> _Records_

BEGIN

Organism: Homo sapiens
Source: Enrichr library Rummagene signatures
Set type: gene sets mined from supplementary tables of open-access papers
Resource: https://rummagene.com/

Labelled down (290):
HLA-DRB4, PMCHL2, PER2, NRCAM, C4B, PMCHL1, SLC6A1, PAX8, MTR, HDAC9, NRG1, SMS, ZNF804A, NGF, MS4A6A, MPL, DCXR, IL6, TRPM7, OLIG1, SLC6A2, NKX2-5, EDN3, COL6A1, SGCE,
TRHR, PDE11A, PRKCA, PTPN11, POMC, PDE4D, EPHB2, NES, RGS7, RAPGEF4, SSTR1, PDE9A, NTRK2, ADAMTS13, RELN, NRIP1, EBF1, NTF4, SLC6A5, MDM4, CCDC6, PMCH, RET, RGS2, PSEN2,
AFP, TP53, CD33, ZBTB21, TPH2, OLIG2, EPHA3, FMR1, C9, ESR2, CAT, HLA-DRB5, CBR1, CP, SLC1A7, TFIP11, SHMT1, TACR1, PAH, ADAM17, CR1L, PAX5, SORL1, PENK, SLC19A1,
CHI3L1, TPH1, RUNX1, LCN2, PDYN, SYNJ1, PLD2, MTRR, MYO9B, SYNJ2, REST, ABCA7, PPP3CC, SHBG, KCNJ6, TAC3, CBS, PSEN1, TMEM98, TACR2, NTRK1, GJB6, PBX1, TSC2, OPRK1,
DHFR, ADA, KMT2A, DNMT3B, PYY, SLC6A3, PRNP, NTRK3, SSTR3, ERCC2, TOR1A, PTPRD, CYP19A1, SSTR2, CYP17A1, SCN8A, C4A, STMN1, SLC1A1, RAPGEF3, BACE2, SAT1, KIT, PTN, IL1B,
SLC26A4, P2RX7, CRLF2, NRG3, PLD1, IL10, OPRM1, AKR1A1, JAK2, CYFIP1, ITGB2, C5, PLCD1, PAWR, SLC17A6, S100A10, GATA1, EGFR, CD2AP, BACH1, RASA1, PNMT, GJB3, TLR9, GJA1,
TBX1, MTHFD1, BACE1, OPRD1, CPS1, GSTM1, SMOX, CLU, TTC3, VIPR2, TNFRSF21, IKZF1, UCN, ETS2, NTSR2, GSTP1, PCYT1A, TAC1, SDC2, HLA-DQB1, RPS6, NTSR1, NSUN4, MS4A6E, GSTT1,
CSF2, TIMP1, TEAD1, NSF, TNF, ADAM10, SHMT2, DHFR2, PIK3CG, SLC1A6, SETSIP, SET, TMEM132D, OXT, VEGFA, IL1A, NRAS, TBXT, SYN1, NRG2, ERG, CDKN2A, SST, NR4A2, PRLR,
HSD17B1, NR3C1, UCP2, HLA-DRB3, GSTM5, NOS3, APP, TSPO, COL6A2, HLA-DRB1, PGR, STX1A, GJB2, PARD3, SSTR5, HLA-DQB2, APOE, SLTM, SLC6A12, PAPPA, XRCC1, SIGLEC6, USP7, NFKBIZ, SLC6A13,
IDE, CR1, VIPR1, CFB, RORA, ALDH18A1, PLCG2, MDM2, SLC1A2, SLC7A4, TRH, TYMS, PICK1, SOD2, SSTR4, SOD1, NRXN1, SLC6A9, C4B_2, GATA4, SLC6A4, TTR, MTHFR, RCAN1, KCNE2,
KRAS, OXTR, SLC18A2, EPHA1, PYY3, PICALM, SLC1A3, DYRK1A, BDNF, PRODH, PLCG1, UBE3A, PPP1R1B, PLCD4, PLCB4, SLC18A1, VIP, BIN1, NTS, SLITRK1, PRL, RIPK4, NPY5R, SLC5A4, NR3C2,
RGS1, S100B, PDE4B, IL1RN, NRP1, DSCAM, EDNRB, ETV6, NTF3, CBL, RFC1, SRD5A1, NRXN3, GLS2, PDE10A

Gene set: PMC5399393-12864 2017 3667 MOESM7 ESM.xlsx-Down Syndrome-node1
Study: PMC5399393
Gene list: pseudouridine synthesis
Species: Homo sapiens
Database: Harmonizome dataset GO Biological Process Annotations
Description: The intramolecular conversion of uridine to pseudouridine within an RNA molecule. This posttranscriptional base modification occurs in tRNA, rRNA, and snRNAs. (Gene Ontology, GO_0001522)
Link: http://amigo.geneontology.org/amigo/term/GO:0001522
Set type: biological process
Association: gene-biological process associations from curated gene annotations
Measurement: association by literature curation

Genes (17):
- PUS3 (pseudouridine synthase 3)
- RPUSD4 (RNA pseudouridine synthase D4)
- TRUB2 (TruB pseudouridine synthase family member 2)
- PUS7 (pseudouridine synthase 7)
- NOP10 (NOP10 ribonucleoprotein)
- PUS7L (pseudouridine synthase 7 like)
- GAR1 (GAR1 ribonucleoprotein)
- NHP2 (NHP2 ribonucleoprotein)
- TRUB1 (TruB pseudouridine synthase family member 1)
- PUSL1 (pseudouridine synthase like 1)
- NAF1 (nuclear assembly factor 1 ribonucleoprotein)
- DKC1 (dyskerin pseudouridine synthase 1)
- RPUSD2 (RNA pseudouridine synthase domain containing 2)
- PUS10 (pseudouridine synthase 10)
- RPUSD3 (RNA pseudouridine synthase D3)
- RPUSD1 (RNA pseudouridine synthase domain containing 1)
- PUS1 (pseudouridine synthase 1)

END
BEGIN

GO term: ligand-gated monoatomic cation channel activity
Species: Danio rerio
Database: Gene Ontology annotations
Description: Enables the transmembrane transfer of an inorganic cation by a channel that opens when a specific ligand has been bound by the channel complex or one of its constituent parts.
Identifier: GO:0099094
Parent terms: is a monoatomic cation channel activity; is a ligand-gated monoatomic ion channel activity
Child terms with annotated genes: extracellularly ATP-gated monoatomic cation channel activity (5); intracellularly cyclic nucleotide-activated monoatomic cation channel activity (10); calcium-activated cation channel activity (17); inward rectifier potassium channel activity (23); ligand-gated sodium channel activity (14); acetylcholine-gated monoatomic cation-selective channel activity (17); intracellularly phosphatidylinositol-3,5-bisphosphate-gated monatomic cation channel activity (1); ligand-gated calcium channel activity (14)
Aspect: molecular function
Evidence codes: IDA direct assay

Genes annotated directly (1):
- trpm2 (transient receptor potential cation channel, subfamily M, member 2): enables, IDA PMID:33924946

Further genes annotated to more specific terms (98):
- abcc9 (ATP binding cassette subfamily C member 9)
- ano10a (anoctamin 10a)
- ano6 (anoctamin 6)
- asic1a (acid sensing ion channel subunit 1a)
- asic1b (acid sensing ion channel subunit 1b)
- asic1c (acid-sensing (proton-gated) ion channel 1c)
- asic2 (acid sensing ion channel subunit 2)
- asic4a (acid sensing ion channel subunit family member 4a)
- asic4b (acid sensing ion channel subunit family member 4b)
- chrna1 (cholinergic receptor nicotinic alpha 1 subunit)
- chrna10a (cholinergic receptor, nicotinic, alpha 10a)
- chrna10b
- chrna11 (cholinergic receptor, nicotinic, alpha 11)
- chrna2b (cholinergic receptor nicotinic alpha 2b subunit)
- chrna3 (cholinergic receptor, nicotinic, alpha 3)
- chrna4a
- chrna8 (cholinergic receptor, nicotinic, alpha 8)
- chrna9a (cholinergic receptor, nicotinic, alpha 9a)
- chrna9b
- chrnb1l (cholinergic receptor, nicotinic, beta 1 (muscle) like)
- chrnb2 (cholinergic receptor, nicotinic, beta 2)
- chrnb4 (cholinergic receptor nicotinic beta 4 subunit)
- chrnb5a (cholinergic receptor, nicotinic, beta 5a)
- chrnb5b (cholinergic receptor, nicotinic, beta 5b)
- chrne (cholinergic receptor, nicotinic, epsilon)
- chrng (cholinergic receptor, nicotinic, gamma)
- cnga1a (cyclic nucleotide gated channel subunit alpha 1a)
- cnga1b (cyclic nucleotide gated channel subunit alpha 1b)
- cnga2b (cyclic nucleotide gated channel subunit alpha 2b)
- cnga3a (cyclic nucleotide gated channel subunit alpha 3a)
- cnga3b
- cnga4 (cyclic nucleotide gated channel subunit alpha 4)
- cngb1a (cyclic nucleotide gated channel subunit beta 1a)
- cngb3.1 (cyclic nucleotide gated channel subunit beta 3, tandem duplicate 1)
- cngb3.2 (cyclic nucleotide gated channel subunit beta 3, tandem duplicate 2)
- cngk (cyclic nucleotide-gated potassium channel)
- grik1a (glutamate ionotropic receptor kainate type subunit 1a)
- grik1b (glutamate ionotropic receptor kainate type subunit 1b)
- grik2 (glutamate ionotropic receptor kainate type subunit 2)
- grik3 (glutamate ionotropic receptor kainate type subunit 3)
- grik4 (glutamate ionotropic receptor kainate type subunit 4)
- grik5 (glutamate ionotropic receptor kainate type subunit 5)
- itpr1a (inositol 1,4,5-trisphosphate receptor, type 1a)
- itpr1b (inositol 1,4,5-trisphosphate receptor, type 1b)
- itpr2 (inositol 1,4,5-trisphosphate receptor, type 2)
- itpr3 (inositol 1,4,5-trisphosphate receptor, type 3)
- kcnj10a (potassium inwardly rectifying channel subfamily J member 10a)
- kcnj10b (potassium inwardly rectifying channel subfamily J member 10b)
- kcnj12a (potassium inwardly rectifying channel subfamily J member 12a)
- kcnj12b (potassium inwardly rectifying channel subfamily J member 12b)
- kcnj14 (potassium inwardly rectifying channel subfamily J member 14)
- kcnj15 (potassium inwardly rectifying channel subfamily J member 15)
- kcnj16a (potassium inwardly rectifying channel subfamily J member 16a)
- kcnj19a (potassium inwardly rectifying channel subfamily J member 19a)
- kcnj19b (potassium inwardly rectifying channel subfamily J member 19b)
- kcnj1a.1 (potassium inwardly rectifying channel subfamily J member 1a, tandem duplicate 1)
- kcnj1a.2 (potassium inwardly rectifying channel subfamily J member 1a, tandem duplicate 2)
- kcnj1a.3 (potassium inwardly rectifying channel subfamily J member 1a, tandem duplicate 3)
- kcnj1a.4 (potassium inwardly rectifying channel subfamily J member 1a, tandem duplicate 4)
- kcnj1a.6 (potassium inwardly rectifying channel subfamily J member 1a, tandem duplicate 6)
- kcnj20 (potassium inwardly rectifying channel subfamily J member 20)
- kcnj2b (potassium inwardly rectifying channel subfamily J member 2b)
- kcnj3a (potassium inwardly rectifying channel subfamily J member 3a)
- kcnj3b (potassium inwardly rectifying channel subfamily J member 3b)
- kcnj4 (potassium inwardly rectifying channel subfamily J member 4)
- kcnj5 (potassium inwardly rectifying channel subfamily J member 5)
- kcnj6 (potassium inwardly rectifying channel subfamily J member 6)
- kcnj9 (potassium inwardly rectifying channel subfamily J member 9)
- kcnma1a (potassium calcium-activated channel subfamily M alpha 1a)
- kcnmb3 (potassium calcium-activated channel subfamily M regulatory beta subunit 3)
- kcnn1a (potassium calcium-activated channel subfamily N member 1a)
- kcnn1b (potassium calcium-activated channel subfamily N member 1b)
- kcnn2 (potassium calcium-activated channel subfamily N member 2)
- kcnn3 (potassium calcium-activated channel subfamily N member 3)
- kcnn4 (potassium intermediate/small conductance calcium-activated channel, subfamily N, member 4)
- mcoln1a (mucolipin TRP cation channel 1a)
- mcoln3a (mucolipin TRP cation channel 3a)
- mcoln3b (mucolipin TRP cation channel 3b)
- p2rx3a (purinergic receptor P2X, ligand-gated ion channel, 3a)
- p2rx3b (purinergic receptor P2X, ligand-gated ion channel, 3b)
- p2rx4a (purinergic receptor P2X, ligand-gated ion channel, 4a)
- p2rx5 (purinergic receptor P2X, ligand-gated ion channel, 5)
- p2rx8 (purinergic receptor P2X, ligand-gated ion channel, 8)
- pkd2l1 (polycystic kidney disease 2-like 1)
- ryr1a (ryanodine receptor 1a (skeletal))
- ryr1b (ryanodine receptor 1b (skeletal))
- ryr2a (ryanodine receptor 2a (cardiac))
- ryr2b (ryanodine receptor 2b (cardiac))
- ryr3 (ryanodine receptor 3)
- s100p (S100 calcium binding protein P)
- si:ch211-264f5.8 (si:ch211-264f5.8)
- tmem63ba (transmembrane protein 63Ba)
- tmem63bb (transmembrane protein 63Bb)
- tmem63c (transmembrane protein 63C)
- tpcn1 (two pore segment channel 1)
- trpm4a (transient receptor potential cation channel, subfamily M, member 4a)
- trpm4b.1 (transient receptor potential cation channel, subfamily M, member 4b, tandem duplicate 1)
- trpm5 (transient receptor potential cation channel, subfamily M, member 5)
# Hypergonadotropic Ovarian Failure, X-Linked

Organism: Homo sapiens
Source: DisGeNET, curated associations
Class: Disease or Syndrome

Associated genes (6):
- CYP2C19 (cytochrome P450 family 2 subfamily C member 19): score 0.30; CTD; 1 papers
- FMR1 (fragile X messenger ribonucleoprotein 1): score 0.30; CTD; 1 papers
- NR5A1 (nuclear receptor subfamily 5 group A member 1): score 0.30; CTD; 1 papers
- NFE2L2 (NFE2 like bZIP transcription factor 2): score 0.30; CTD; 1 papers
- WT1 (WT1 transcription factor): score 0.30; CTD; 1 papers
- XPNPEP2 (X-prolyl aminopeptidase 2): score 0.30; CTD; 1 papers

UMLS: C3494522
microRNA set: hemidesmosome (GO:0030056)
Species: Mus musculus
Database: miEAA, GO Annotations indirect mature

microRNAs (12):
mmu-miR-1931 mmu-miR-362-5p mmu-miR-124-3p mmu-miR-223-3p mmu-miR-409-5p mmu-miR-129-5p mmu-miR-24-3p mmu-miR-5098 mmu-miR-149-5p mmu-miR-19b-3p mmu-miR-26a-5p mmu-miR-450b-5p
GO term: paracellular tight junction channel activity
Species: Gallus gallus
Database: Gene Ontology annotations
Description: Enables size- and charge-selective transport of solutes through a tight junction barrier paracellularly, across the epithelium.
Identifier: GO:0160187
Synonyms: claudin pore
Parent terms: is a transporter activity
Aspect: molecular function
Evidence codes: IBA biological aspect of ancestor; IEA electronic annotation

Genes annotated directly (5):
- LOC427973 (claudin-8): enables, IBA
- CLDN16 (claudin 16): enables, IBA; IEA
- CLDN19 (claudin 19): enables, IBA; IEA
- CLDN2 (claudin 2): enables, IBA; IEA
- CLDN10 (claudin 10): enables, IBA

END
BEGIN

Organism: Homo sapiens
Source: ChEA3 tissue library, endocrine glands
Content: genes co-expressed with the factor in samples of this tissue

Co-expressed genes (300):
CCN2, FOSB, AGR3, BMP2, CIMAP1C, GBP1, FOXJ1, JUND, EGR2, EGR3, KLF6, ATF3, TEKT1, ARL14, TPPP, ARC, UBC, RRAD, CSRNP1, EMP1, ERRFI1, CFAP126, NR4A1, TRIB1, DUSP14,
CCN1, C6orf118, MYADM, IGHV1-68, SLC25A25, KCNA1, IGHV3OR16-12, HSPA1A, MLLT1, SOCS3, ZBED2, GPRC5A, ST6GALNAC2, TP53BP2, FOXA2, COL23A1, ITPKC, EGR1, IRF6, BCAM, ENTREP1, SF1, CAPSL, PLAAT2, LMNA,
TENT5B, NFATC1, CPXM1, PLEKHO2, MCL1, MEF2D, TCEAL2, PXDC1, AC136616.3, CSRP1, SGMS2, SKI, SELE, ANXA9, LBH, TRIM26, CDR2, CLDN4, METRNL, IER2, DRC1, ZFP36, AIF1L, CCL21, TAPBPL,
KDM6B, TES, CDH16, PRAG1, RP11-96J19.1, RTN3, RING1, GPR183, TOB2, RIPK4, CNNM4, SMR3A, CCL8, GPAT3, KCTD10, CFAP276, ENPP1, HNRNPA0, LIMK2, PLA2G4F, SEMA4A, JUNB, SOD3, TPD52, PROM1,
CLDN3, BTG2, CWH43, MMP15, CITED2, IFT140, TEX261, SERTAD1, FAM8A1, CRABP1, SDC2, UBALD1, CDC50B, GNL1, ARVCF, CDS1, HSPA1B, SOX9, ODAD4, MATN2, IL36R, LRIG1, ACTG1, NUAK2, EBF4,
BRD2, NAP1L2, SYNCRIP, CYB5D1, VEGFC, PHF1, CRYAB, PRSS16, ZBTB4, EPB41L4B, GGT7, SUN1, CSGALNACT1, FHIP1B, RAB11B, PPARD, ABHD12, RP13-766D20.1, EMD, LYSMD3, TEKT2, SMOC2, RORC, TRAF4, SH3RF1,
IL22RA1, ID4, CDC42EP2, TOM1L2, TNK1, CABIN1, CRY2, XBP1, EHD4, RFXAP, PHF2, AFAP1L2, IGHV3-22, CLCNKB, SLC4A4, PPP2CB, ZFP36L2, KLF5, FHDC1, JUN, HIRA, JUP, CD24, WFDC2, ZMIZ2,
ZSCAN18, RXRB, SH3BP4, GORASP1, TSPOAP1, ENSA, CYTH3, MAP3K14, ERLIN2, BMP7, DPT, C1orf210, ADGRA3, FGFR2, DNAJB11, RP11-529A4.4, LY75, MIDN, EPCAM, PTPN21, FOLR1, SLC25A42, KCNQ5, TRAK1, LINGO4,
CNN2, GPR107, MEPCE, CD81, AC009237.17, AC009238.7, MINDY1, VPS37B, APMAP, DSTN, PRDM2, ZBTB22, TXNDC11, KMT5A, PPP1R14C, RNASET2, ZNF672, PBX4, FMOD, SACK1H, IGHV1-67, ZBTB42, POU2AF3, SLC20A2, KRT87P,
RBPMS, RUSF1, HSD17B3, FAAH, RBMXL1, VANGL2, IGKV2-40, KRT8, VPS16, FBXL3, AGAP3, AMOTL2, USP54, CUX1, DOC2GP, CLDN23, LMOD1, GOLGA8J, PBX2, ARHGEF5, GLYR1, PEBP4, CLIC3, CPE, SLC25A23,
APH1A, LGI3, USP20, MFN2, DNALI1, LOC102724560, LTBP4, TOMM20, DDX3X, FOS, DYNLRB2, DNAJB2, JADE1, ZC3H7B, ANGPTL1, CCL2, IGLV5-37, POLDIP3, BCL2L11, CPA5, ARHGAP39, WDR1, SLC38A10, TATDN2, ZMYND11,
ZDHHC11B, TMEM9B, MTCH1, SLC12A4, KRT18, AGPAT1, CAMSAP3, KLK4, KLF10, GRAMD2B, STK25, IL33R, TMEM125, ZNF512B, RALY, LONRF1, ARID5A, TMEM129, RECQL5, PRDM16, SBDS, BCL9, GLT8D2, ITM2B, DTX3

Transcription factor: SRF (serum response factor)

END

> _What the exercise asks_
Out of the material above, output word for word the line with "- RPUSD2 (RNA", the line with "- PUS1 (pseudouridine synthase 1)", and all lines between them, with nothing else.

> _Output of the task_
- RPUSD2 (RNA pseudouridine synthase domain containing 2)
- PUS10 (pseudouridine synthase 10)
- RPUSD3 (RNA pseudouridine synthase D3)
- RPUSD1 (RNA pseudouridine synthase domain containing 1)
- PUS1 (pseudouridine synthase 1)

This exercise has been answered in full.